_What needs to be done:_ Find every line of the records that has "Fusidic" and return it.

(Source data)

76. Cytidine transport via diffusion (extracellular to periplasm) (CYTDtex)
   Cytidine [extracellular space] <=> Cytidine [periplasm]
   Genes: k141_132_18 or k141_325_36 or k141_388_57 or k141_53_212
   MetaNetX MNXR97043

77. D-Alanine transport via diffusion (extracellular to periplasm) (DALAtex)
   D-Alanine [extracellular space] <=> D-Alanine [periplasm]
   Genes: k141_132_18 or k141_325_36 or k141_388_57 or k141_53_212
   MetaNetX MNXR95702

78. DAMP transport via diffusion (extracellular to periplasm) (DAMPtex)
   DAMP [extracellular space] <=> DAMP [periplasm]
   Genes: k141_132_18 or k141_325_36 or k141_388_57 or k141_53_212
   MetaNetX MNXR97136

79. 1,5-Diaminopentane transport via diffusion (extracellular to periplasm) (DAPtex)
   1,5-Diaminopentane [extracellular space] <=> 1,5-Diaminopentane [periplasm]
   Genes: k141_132_18 or k141_325_36 or k141_388_57 or k141_53_212
   MetaNetX MNXR97147

80. D-arabinose transport via diffusion (extracellular to periplasm) (DARBtex)
   D Arabinose [extracellular space] <=> D Arabinose [periplasm]
   Genes: k141_132_18 or k141_325_36 or k141_388_57 or k141_53_212
   MetaNetX MNXR95912

81. Decanoate transport via diffusion (extracellular to periplasm) (DCAtex)
   Decanoate (n-C10:0) [extracellular space] <=> Decanoate (n-C10:0) [periplasm]
   Genes: k141_132_18 or k141_325_36 or k141_388_57 or k141_53_212
   MetaNetX MNXR97181

82. DCMP transport via diffusion (extracellular to periplasm) (DCMPtex)
   DCMP [extracellular space] <=> DCMP [periplasm]
   Genes: k141_132_18 or k141_325_36 or k141_388_57 or k141_53_212
   MetaNetX MNXR97186

83. 2-dehydro-3-deoxy-D-gluconate transport via diffusion (extracellular to periplasm) (DDGLCNtex)
   2-Dehydro-3-deoxy-D-gluconate [extracellular space] <=> 2-Dehydro-3-deoxy-D-gluconate [periplasm]
   Genes: k141_132_18 or k141_325_36 or k141_388_57 or k141_53_212
   MetaNetX MNXR138208

84. DGMP transport via diffusion (extracellular to periplasm) (DGMPtex)
   DGMP [extracellular space] <=> DGMP [periplasm]
   Genes: k141_132_18 or k141_325_36 or k141_388_57 or k141_53_212
   MetaNetX MNXR97322

85. Deoxyguanosine transport via diffusion (extracellular to periplasm) (DGSNtex)
   Deoxyguanosine [extracellular space] <=> Deoxyguanosine [periplasm]
   Genes: k141_132_18 or k141_325_36 or k141_388_57 or k141_53_212
   MetaNetX MNXR97324

86. Dihydroxyacetone transport via diffusion (extracellular to periplasm) (DHAtex)
   Dihydroxyacetone [extracellular space] <=> Dihydroxyacetone [periplasm]
   Genes: k141_132_18 or k141_325_36 or k141_388_57 or k141_53_212
   MetaNetX MNXR97367

87. DIMP transport via diffusion (extracellular to periplasm) (DIMPtex)
   DIMP C10H12N4O7P [extracellular space] <=> DIMP C10H12N4O7P [periplasm]
   Genes: k141_132_18 or k141_325_36 or k141_388_57 or k141_53_212
   MetaNetX MNXR97463

88. Deoxyinosine transport via diffusion (extracellular to periplasm) (DINStex)
   Deoxyinosine [extracellular space] <=> Deoxyinosine [periplasm]
   Genes: k141_132_18 or k141_325_36 or k141_388_57 or k141_53_212
   MetaNetX MNXR97466

89. Dimethyl sulfoxide transport via diffusion (extracellular to periplasm) (DMSOtex)
   Dimethyl sulfoxide [extracellular space] <=> Dimethyl sulfoxide [periplasm]
   Genes: k141_132_18 or k141_325_36 or k141_388_57 or k141_53_212
   Rhea 29699, 29700; MetaNetX MNXR97533

90. Dimethyl sulfide transport via diffusion (extracellular to periplasm) (DMStex)
   Dimethyl sulfide [extracellular space] <=> Dimethyl sulfide [periplasm]
   Genes: k141_132_18 or k141_325_36 or k141_388_57 or k141_53_212
   MetaNetX MNXR97534

91. Dopamine transport via diffusion (extracellular to periplasm) (DOPAtex)
   Dopamine [extracellular space] <=> Dopamine [periplasm]
   Genes: k141_132_18 or k141_325_36 or k141_388_57 or k141_53_212
   MetaNetX MNXR97758

92. Doxorubicin transport via diffusion (extracellular to periplasm) (DOXRBCNtex)
   Doxorubicin [extracellular space] <=> Doxorubicin [periplasm]
   Genes: k141_132_18 or k141_325_36 or k141_388_57 or k141_53_212
   Rhea 35079, 35080; MetaNetX MNXR97760

93. Deoxyribose transport via diffusion extracellular to periplasm (DRIBtex)
   Deoxyribose [extracellular space] <=> Deoxyribose [periplasm]
   Genes: k141_132_18 or k141_325_36 or k141_53_212
   MetaNetX MNXR97783

94. D-serine transport via diffusion (extracellular to periplasm) (DSERtex)
   D-Serine [extracellular space] <=> D-Serine [periplasm]
   Genes: k141_132_18 or k141_325_36 or k141_388_57 or k141_53_212
   Rhea 29455, 29456; MetaNetX MNXR97799

95. DTMP transport via diffusion (extracellular to periplasm) (DTMPtex)
   DTMP [extracellular space] <=> DTMP [periplasm]
   Genes: k141_132_18 or k141_325_36 or k141_388_57 or k141_53_212
   MetaNetX MNXR97806

96. DUMP transport via diffusion (extracellular to periplasm) (DUMPtex)
   DUMP [extracellular space] <=> DUMP [periplasm]
   Genes: k141_132_18 or k141_325_36 or k141_388_57 or k141_53_212
   MetaNetX MNXR97813

97. D-xylonate transport via diffusion (extracellular) (DXYLONtex)
   D-Xylonate [extracellular space] <=> D-Xylonate [periplasm]
   Genes: k141_132_18 or k141_388_57 or k141_53_212

98. D-lactate transport via diffusion (extracellular to periplasm) (D_LACtex)
   D-Lactate [extracellular space] <=> D-Lactate [periplasm]
   Genes: k141_132_18 or k141_325_36 or k141_388_57 or k141_53_212
   MetaNetX MNXR97840

99. Ethanolamine transport via diffusion (extracellular) (ETHAtex)
   Ethanolamine [extracellular space] <=> Ethanolamine [periplasm]
   Genes: k141_132_18 or k141_325_36 or k141_388_57 or k141_53_212
   Rhea 32747, 32748; MetaNetX MNXR97974

100. Ethanesulfonate transport via diffusion (extracellular to periplasm) (ETHSO3tex)
   Ethanesulfonate [extracellular space] <=> Ethanesulfonate [periplasm]
   Genes: k141_132_18 or k141_325_36 or k141_388_57 or k141_390_8 or k141_53_212
   MetaNetX MNXR97978

101. Ethanol transport via diffusion (extracellular to periplasm) (ETOHtex)
   Ethanol [extracellular space] <=> Ethanol [periplasm]
   Genes: k141_132_18 or k141_325_36 or k141_388_57 or k141_53_212
   Rhea 35267, 35268; MetaNetX MNXR97980

102. Fructose 6-phosphate transport via diffusion (extracellular to periplasm) (F6Ptex)
   D-Fructose 6-phosphate [extracellular space] <=> D-Fructose 6-phosphate [periplasm]
   Genes: k141_132_18 or k141_325_36 or k141_388_57 or k141_53_212
   MetaNetX MNXR99076

103. Formaldehyde transport via diffusion (extracellular to periplasm) (FALDtex)
   Formaldehyde [extracellular space] <=> Formaldehyde [periplasm]
   Genes: k141_132_18 or k141_325_36 or k141_388_57 or k141_53_212
   MetaNetX MNXR99238

104. Iron (II) transport via diffusion (extracellular to periplasm) (FE2tex)
   Fe2+ [extracellular space] <=> Fe2+ [periplasm]
   Genes: k141_132_18 or k141_152_85 or k141_325_36 or k141_388_57 or k141_53_212
   Rhea 28486, 28487; MetaNetX MNXR99505

105. Iron (III) transport via diffusion (extracellular to periplasm) (FE3tex)
   Iron (Fe3+) [extracellular space] <=> Iron (Fe3+) [periplasm]
   Genes: k141_132_18 or k141_325_36 or k141_388_57 or k141_53_212
   Rhea 34971, 34972; MetaNetX MNXR99522

106. Formamide transport via diffusion extracellular to periplasm (FOAMtex)
   Formamide [extracellular space] <=> Formamide [periplasm]
   Genes: k141_132_18 or k141_325_36 or k141_53_212
   MetaNetX MNXR99611

107. Formate transport via diffusion (extracellular to periplasm) (FORtex)
   Formate [extracellular space] <=> Formate [periplasm]
   Genes: k141_132_18 or k141_325_36 or k141_388_57 or k141_53_212
   Rhea 29679, 29680; MetaNetX MNXR99620

108. D-fructuronate transport via diffusion (extracellular) (FRUURtex)
   D-Fructuronate [extracellular space] <=> D-Fructuronate [periplasm]
   Genes: k141_132_18 or k141_325_36 or k141_388_57 or k141_53_212
   MetaNetX MNXR99659

109. D-fructose transport via diffusion (extracellular to periplasm) (FRUtex)
   D-Fructose [extracellular space] <=> D-Fructose [periplasm]
   Genes: k141_132_18 or k141_325_36 or k141_388_57 or k141_53_212
   MetaNetX MNXR99663

110. L-fucose transport via diffusion (extracellular to periplasm) (FUCtex)
   L-Fucose [extracellular space] <=> L-Fucose [periplasm]
   Genes: k141_132_18 or k141_325_36 or k141_388_57 or k141_53_212
   MetaNetX MNXR99704

111. Fumarate transport via diffusion (extracellular to periplasm) (FUMtex)
   Fumarate [extracellular space] <=> Fumarate [periplasm]
   Genes: k141_132_18 or k141_325_36 or k141_388_57 or k141_53_212
   MetaNetX MNXR99715

112. Fusidic acid transport via diffusion (extracellular to periplasm) (FUSAtex)
   Fusidic acid [extracellular space] <=> Fusidic acid [periplasm]
   Genes: k141_132_18 or k141_325_36 or k141_388_57 or k141_53_212
   Rhea 35103, 35104; MetaNetX MNXR99717

113. D-glucose 1-phosphate transport via diffusion (G1Ptex)
   D-Glucose 1-phosphate [extracellular space] <=> D-Glucose 1-phosphate [periplasm]
   Genes: k141_132_18 or k141_325_36 or k141_388_57 or k141_53_212
   MetaNetX MNXR99849

114. Glycero-3-phosphocholine transport via diffusion (extracellular to periplasm) (G3PCtex)
   Sn-Glycero-3-phosphocholine [extracellular space] <=> Sn-Glycero-3-phosphocholine [periplasm]
   Genes: k141_132_18 or k141_325_36 or k141_388_57 or k141_53_212
   Rhea 32911, 32912; MetaNetX MNXR99874

115. Glycero-3-phosphoethanolamine transport via diffusion (extracellular to periplasm) (G3PEtex)
   Sn-Glycero-3-phosphoethanolamine [extracellular space] <=> Sn-Glycero-3-phosphoethanolamine [periplasm]
   Genes: k141_132_18 or k141_325_36 or k141_388_57 or k141_53_212
   MetaNetX MNXR99884

116. Glycerophoglycerol transport via diffusion (extracellular to periplasm) (G3PGtex)
   Glycerophosphoglycerol [extracellular space] <=> Glycerophosphoglycerol [periplasm]
   Genes: k141_132_18 or k141_325_36 or k141_388_57 or k141_53_212
   MetaNetX MNXR99886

_Solution to the exercise:_
112. Fusidic acid transport via diffusion (extracellular to periplasm) (FUSAtex)
   Fusidic acid [extracellular space] <=> Fusidic acid [periplasm]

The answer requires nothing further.